Task
For every line in the records below that holds "space", make a copy.

[Data extracted from a collection]
--
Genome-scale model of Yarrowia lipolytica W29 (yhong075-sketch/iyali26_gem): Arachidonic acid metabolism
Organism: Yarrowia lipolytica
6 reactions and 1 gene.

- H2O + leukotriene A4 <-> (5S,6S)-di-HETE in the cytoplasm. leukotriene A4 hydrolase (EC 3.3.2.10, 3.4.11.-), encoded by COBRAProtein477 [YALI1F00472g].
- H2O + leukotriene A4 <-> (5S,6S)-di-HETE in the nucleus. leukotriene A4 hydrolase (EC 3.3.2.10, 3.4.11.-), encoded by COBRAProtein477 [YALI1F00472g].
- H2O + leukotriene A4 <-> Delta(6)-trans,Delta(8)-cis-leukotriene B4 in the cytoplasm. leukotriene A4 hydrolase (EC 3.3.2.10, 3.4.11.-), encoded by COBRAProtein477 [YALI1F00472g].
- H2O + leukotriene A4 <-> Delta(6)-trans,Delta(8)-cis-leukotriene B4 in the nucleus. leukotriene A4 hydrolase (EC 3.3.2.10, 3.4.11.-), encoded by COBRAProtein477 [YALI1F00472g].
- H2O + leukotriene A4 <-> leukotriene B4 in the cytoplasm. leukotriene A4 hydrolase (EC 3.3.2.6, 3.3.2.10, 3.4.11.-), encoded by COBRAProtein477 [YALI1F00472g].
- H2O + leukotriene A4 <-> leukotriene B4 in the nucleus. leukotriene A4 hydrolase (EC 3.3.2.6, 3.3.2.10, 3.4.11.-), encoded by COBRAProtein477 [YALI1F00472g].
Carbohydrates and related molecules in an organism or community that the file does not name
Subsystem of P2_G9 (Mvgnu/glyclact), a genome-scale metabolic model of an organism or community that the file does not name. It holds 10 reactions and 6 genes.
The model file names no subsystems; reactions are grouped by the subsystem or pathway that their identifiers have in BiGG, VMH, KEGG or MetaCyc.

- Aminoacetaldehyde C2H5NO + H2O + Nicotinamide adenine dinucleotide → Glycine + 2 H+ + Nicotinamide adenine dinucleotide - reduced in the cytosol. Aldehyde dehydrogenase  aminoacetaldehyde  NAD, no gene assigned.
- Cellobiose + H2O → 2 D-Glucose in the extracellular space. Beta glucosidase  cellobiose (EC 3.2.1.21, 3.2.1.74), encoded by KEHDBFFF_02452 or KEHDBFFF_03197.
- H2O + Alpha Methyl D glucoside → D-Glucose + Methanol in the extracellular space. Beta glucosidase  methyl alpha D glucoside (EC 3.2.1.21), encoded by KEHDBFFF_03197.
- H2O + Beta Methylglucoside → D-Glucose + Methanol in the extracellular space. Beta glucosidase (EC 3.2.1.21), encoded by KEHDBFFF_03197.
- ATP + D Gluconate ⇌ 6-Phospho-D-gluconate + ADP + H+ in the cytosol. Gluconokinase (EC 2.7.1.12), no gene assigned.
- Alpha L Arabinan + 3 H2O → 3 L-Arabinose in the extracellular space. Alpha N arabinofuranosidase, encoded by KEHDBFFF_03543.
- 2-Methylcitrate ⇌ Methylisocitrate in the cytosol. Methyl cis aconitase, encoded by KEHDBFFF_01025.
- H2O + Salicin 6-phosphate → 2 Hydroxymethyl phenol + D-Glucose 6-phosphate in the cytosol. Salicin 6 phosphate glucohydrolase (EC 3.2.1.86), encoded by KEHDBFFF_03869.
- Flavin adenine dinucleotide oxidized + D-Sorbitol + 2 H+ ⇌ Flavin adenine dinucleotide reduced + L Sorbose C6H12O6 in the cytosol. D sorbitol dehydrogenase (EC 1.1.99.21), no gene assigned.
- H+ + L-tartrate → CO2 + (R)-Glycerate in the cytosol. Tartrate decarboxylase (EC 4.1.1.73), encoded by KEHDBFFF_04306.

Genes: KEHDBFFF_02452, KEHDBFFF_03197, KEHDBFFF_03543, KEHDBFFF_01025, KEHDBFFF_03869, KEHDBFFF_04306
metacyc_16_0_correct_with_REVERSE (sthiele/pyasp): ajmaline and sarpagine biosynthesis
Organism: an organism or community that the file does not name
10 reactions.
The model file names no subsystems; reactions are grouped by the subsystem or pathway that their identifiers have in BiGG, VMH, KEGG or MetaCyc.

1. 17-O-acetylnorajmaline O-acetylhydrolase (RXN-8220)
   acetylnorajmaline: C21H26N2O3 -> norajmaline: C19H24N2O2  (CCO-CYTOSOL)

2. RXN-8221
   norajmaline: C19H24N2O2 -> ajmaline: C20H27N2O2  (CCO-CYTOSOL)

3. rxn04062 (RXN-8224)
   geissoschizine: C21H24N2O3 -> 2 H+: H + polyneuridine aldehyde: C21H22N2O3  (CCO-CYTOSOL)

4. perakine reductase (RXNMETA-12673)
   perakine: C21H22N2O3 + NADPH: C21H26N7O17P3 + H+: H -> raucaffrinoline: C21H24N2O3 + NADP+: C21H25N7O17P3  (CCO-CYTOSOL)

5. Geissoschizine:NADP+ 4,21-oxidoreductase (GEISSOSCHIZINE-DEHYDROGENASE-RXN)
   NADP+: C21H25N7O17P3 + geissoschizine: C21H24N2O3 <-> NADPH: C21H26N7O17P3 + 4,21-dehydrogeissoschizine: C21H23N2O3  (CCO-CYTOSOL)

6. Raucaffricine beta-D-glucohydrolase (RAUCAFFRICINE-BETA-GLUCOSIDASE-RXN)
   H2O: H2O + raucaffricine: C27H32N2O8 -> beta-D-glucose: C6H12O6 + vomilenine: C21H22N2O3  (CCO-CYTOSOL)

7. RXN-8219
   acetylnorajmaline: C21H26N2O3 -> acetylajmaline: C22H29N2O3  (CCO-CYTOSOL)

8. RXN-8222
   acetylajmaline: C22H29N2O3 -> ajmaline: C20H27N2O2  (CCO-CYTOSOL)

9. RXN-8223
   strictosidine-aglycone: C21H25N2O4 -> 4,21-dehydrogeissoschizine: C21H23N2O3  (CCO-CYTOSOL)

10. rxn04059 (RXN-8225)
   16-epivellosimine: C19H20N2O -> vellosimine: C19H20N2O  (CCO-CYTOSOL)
--
Response box
- Cellobiose + H2O → 2 D-Glucose in the extracellular space. Beta glucosidase  cellobiose (EC 3.2.1.21, 3.2.1.74), encoded by KEHDBFFF_02452 or KEHDBFFF_03197.
- H2O + Alpha Methyl D glucoside → D-Glucose + Methanol in the extracellular space. Beta glucosidase  methyl alpha D glucoside (EC 3.2.1.21), encoded by KEHDBFFF_03197.
- H2O + Beta Methylglucoside → D-Glucose + Methanol in the extracellular space. Beta glucosidase (EC 3.2.1.21), encoded by KEHDBFFF_03197.
- Alpha L Arabinan + 3 H2O → 3 L-Arabinose in the extracellular space. Alpha N arabinofuranosidase, encoded by KEHDBFFF_03543.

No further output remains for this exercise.